CrockettAlmanac.com's picture

How are my first and second questions "convoluted?" If you claim that everybody already knows what is in the leaked cables then you should be able to tell me what is in each and every one of them. Your claim of knowledge of the cables implies that that knowledge represents true facts and so you should be able to discern if the cables include disinformation.

Mercury's picture

WikiLeaks coined a new type of journalism: scientific journalism. We work with other media outlets to bring people the news, but also to prove it is true. Scientific journalism allows you to read a news story, then to click online to see the original document it is based on. That way you can judge for yourself: Is the story true? Did the journalist report it accurately?

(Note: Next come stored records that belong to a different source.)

- [Tretinoin co-treated with APP protein modified form] results in decreased cellular metabolic process, in Neurons, Cell Line, Tumor (PMID 31843630)
- [Tretinoin co-treated with APP protein] results in decreased cellular metabolic process, in Neurons, Cell Line, Tumor (PMID 31843630)
- [Tretinoin co-treated with [HNRNPK protein affects the susceptibility to Puromycin]] results in decreased cellular metabolic process, in Bone Marrow, Cell Line, Tumor (PMID 34058077)
- [Tretinoin co-treated with sulforaphane] results in increased cellular metabolic process, in Neurons, Cell Line, Tumor (PMID 38040126)
- Tretinoin inhibits the reaction [perfluorooctanoic acid results in decreased cellular metabolic process], in Granulosa Cells, Cell Line (PMID 32971237)
- Tretinoin inhibits the reaction [perfluorooctanoic acid results in decreased cellular metabolic process], in Granulosa Cells, Cells, Cultured (PMID 32971237)
- Tretinoin inhibits the reaction [U 0126 results in decreased cellular metabolic process], in Bone Marrow, Cell Line, Tumor (PMID 34058077)
- Tretinoin promotes the reaction [Daunorubicin results in decreased cellular metabolic process], in HCT116 Cells (PMID 32588086)
- Tretinoin results in decreased cellular metabolic process, in Keratinocytes, Cells, Cultured (PMID 25240866)
- Tretinoin results in decreased cellular metabolic process, in Melanocytes, Cells, Cultured (PMID 24451020)
- Tretinoin results in decreased cellular metabolic process, in HL-60 Cells (PMID 36793247)
- Tretinoin results in decreased cellular metabolic process, in Granulocyte Precursor Cells, Cell Line, Tumor (PMID 34140003)
- Tretinoin results in decreased cellular metabolic process, in Cervix Uteri, Cell Line, Tumor (PMID 38251951)
- Tretinoin affects cellular respiration, in Bone Marrow Cells, Cell Line, Tumor (PMID 33167477)
- CYP26A1 protein inhibits the reaction [Tretinoin results in increased cellular response to gamma radiation], in HeLa Cells (PMID 15703382)
- CYP26A1 protein inhibits the reaction [[Tretinoin results in increased cellular response to gamma radiation] which results in increased positive regulation of apoptotic process], in HeLa Cells (PMID 15703382)
- Tretinoin results in increased cellular response to gamma radiation, in HeLa Cells (PMID 15703382)
- [Tretinoin results in increased cellular response to gamma radiation] which results in increased positive regulation of apoptotic process, in HeLa Cells (PMID 15703382)
- 2-(2-amino-3-methoxyphenyl)-4H-1-benzopyran-4-one inhibits the reaction [Tretinoin results in decreased cholesterol homeostasis], in Hepatocytes, Cell Line, Tumor (PMID 30709899)
- 2-(2-amino-3-methoxyphenyl)-4H-1-benzopyran-4-one inhibits the reaction [[Tretinoin results in decreased cholesterol homeostasis] which results in increased abundance of Cholesterol], in Hepatocytes, Cell Line, Tumor (PMID 30709899)
- Fenofibrate inhibits the reaction [[Tretinoin co-treated with Arsenic Trioxide] results in decreased cholesterol homeostasis], in Serum (PMID 32929351)
- Fenofibrate inhibits the reaction [[[Tretinoin co-treated with Arsenic Trioxide] results in decreased cholesterol homeostasis] which results in increased abundance of Cholesterol], in Serum (PMID 32929351)
- pyrazolanthrone inhibits the reaction [Tretinoin results in decreased cholesterol homeostasis], in Hepatocytes, Cell Line, Tumor (PMID 30709899)
- pyrazolanthrone inhibits the reaction [[Tretinoin results in decreased cholesterol homeostasis] which results in increased abundance of Cholesterol], in Hepatocytes, Cell Line, Tumor (PMID 30709899)
- [Tretinoin co-treated with Arsenic Trioxide co-treated with Fenofibrate] results in increased cholesterol homeostasis, in Serum (PMID 32929351)
- [[Tretinoin co-treated with Arsenic Trioxide co-treated with Fenofibrate] results in increased cholesterol homeostasis] which results in decreased abundance of Cholesterol, in Serum (PMID 32929351)
- [Tretinoin co-treated with Arsenic Trioxide] results in decreased cholesterol homeostasis, in Serum (PMID 32929351)
- [[Tretinoin co-treated with Arsenic Trioxide] results in decreased cholesterol homeostasis] which results in increased abundance of Cholesterol, in Serum (PMID 32929351)
Pathway figure: Recent Advances in the Treatment of Pulmonary Arterial Hypertension Associated with Connective Tissue Diseases
Paper: Recent Advances in the Treatment of Pulmonary Arterial Hypertension Associated with Connective Tissue Diseases. Anna Smukowska-Gorynia, et al. Pharmaceuticals (Basel). 2023 Sep;16(9):1252. PMC10534675, F1
Possible Homo sapiens genes, matched automatically to the figure's text: CTD, PAH, BMPR2, 100187907

Caption: Patients with connective tissue diseases (CTD) may develop pulmonary hypertension (PH) belonging to different groups: (1) pulmonary arterial hypertension (PAH), (2) PH due to left heart disease, (3) PH secondary to lung disease and/or hypoxia (CTD patients mostly develop interstitial lung disease), and (4) chronic thromboembolic pulmonary hypertension (CTEPH), especially in the setting of antiphospholipid syndrome (APS). A specific treatment for PAH-CTD is currently available and recommended (solid arrows): prostacyclin derivative (treprostinil, epoprostenol, iloprost, selexipag), nitric oxide and natriuretic pathway: stimulators of soluble guanylate cyclase (sGC: riociguat) and phosphodiesterase-5 inhibitors (PDE5i: sildenafil, tadalafil) and endothelin receptor antagonists (ERA: bosentan, macitentan, ambrisentan). Two other pathways are under intensive investigation (dashed arrows): (1) affecting BMPR2: trapping the ligands of TGF-β and reducing the activity of ACTRIIA (sotatercept, KER-012) or inhibiting PDGFR (imatinib, seralutinib), (2) inhibiting the serotonin pathway by blocking the serotonin-producing enzyme tryptophan hydroxylase 1 (rodatristat ethyl).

Are you fucking serious? You think you invented primary source citation?

unwashedmass's picture

 

since no one does anything like that any more and it was just lying there abandonned on the side of the road, i don't see why not?

Bob's picture

There is a qualitative difference in web-based sourcing, in that it actively enables the reader to instantly check original cited source material in whole.  It's a major advance. 

redpill's picture

He doesn't just cite the source, he publishes the source, in it's entirety, and for immediate viewing online. Claims to inventing the practice might be a stretch, but regardless it's an important role.

Mercury's picture

It's an important role/major advance to the extent that you consider it a "startling fact" that bears are using the woods as a bathroom - which is what most Wikileaks journalism has so far amounted to.

Real Estate Geek's picture

+1 with respect to Wikileaks journalism, per se.  But considering the sorry state of MSM, which has devolved into nothing more than PR for TPTB, I'll take Wikileaks' journalism with a smile.